**What is required:** Your task is to reproduce the entries below word for word.

──────── Source material ────────

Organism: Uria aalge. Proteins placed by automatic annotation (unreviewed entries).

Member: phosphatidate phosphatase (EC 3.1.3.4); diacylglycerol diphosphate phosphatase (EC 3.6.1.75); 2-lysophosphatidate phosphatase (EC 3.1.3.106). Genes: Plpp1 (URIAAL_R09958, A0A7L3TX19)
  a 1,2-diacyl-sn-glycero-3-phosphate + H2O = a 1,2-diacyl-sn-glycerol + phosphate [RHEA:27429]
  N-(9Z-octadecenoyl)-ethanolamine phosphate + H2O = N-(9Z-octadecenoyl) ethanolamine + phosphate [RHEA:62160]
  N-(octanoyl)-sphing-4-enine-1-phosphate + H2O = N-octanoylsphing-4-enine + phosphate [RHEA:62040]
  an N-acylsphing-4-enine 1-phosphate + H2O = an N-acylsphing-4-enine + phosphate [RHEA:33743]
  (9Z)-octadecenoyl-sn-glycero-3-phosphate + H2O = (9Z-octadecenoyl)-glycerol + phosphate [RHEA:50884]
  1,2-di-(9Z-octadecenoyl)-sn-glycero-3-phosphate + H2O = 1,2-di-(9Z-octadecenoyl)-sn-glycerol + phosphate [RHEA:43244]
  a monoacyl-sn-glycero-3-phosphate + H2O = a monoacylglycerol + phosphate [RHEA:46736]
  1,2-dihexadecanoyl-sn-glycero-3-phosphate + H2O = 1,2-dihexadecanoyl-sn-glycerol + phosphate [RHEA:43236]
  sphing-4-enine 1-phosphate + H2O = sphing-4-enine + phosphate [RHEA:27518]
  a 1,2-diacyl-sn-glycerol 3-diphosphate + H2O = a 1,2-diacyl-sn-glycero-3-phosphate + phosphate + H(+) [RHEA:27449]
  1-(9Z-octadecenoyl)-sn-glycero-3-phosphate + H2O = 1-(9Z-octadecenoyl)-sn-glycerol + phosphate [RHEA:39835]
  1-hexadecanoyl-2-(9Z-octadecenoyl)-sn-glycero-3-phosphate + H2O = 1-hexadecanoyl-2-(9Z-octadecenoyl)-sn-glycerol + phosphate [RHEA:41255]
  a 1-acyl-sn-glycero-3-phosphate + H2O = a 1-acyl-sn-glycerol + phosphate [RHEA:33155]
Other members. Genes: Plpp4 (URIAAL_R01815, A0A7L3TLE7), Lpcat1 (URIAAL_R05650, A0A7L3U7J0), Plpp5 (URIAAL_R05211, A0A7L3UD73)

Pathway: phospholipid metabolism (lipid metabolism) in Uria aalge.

────────

**Answer box:**
Organism: Uria aalge. Proteins placed by automatic annotation (unreviewed entries).

Member: phosphatidate phosphatase (EC 3.1.3.4); diacylglycerol diphosphate phosphatase (EC 3.6.1.75); 2-lysophosphatidate phosphatase (EC 3.1.3.106). Genes: Plpp1 (URIAAL_R09958, A0A7L3TX19)
  a 1,2-diacyl-sn-glycero-3-phosphate + H2O = a 1,2-diacyl-sn-glycerol + phosphate [RHEA:27429]
  N-(9Z-octadecenoyl)-ethanolamine phosphate + H2O = N-(9Z-octadecenoyl) ethanolamine + phosphate [RHEA:62160]
  N-(octanoyl)-sphing-4-enine-1-phosphate + H2O = N-octanoylsphing-4-enine + phosphate [RHEA:62040]
  an N-acylsphing-4-enine 1-phosphate + H2O = an N-acylsphing-4-enine + phosphate [RHEA:33743]
  (9Z)-octadecenoyl-sn-glycero-3-phosphate + H2O = (9Z-octadecenoyl)-glycerol + phosphate [RHEA:50884]
  1,2-di-(9Z-octadecenoyl)-sn-glycero-3-phosphate + H2O = 1,2-di-(9Z-octadecenoyl)-sn-glycerol + phosphate [RHEA:43244]
  a monoacyl-sn-glycero-3-phosphate + H2O = a monoacylglycerol + phosphate [RHEA:46736]
  1,2-dihexadecanoyl-sn-glycero-3-phosphate + H2O = 1,2-dihexadecanoyl-sn-glycerol + phosphate [RHEA:43236]
  sphing-4-enine 1-phosphate + H2O = sphing-4-enine + phosphate [RHEA:27518]
  a 1,2-diacyl-sn-glycerol 3-diphosphate + H2O = a 1,2-diacyl-sn-glycero-3-phosphate + phosphate + H(+) [RHEA:27449]
  1-(9Z-octadecenoyl)-sn-glycero-3-phosphate + H2O = 1-(9Z-octadecenoyl)-sn-glycerol + phosphate [RHEA:39835]
  1-hexadecanoyl-2-(9Z-octadecenoyl)-sn-glycero-3-phosphate + H2O = 1-hexadecanoyl-2-(9Z-octadecenoyl)-sn-glycerol + phosphate [RHEA:41255]
  a 1-acyl-sn-glycero-3-phosphate + H2O = a 1-acyl-sn-glycerol + phosphate [RHEA:33155]
Other members. Genes: Plpp4 (URIAAL_R01815, A0A7L3TLE7), Lpcat1 (URIAAL_R05650, A0A7L3U7J0), Plpp5 (URIAAL_R05211, A0A7L3UD73)

Pathway: phospholipid metabolism (lipid metabolism) in Uria aalge.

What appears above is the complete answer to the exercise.